▸ Work instruction
Every line from the one that includes "4. RCR14176" to the end of the entries should be written out exactly, with the first and last included.

▸ Collection entries
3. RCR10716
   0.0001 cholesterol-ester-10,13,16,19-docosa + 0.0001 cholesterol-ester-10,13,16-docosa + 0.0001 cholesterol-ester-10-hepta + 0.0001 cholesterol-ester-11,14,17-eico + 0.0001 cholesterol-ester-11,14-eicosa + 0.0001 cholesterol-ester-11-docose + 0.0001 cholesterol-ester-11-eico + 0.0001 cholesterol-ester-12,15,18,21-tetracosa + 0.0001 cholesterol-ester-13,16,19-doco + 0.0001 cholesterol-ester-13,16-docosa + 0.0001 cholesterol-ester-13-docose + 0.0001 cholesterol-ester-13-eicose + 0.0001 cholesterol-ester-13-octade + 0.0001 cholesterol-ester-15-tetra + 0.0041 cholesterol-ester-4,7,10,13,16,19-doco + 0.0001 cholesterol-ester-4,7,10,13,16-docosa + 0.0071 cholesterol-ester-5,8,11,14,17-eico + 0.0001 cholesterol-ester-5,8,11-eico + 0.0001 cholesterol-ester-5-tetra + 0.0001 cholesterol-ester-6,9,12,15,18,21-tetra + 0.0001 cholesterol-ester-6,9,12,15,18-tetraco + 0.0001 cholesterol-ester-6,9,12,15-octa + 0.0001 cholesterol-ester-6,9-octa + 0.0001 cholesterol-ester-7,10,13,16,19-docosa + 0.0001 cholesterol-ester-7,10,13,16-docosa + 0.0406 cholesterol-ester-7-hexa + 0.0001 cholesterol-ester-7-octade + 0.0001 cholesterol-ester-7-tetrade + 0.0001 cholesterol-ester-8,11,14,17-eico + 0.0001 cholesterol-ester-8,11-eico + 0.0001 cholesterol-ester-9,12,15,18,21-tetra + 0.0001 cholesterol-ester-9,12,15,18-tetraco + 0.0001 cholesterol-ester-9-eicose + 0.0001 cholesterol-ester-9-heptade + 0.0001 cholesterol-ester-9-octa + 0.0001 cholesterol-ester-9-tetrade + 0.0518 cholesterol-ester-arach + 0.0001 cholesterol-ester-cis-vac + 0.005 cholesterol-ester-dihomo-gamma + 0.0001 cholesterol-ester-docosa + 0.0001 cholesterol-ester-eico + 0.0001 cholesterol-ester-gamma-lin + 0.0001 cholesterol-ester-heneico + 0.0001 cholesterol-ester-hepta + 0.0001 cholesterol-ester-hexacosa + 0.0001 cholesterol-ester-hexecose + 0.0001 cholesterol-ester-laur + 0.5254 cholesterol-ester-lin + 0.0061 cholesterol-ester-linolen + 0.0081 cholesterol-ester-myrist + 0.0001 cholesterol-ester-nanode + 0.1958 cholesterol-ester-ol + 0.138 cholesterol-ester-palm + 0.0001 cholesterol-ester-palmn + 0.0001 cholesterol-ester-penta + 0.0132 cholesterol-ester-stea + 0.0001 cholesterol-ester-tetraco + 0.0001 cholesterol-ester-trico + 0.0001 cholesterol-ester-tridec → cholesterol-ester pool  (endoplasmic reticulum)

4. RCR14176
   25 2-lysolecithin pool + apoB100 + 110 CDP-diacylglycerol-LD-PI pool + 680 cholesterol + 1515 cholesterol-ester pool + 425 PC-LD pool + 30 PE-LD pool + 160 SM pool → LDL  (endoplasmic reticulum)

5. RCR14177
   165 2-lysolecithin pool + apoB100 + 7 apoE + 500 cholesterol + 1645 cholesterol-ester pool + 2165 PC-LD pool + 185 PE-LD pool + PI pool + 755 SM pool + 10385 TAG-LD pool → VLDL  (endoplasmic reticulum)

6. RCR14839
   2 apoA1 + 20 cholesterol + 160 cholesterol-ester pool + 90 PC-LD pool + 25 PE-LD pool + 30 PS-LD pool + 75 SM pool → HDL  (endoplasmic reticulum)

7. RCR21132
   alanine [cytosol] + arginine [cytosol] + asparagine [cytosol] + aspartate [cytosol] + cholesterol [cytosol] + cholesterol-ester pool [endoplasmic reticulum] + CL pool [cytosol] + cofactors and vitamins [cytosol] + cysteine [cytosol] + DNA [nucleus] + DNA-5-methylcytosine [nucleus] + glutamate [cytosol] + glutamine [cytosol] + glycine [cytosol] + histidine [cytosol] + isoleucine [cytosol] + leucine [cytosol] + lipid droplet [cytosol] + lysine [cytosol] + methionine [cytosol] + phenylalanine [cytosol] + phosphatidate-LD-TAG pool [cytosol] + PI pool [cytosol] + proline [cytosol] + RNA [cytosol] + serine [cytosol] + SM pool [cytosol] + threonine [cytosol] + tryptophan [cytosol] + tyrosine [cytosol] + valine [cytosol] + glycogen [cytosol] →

▸ Response to the exercise
4. RCR14176
   25 2-lysolecithin pool + apoB100 + 110 CDP-diacylglycerol-LD-PI pool + 680 cholesterol + 1515 cholesterol-ester pool + 425 PC-LD pool + 30 PE-LD pool + 160 SM pool → LDL  (endoplasmic reticulum)

5. RCR14177
   165 2-lysolecithin pool + apoB100 + 7 apoE + 500 cholesterol + 1645 cholesterol-ester pool + 2165 PC-LD pool + 185 PE-LD pool + PI pool + 755 SM pool + 10385 TAG-LD pool → VLDL  (endoplasmic reticulum)

6. RCR14839
   2 apoA1 + 20 cholesterol + 160 cholesterol-ester pool + 90 PC-LD pool + 25 PE-LD pool + 30 PS-LD pool + 75 SM pool → HDL  (endoplasmic reticulum)

7. RCR21132
   alanine [cytosol] + arginine [cytosol] + asparagine [cytosol] + aspartate [cytosol] + cholesterol [cytosol] + cholesterol-ester pool [endoplasmic reticulum] + CL pool [cytosol] + cofactors and vitamins [cytosol] + cysteine [cytosol] + DNA [nucleus] + DNA-5-methylcytosine [nucleus] + glutamate [cytosol] + glutamine [cytosol] + glycine [cytosol] + histidine [cytosol] + isoleucine [cytosol] + leucine [cytosol] + lipid droplet [cytosol] + lysine [cytosol] + methionine [cytosol] + phenylalanine [cytosol] + phosphatidate-LD-TAG pool [cytosol] + PI pool [cytosol] + proline [cytosol] + RNA [cytosol] + serine [cytosol] + SM pool [cytosol] + threonine [cytosol] + tryptophan [cytosol] + tyrosine [cytosol] + valine [cytosol] + glycogen [cytosol] →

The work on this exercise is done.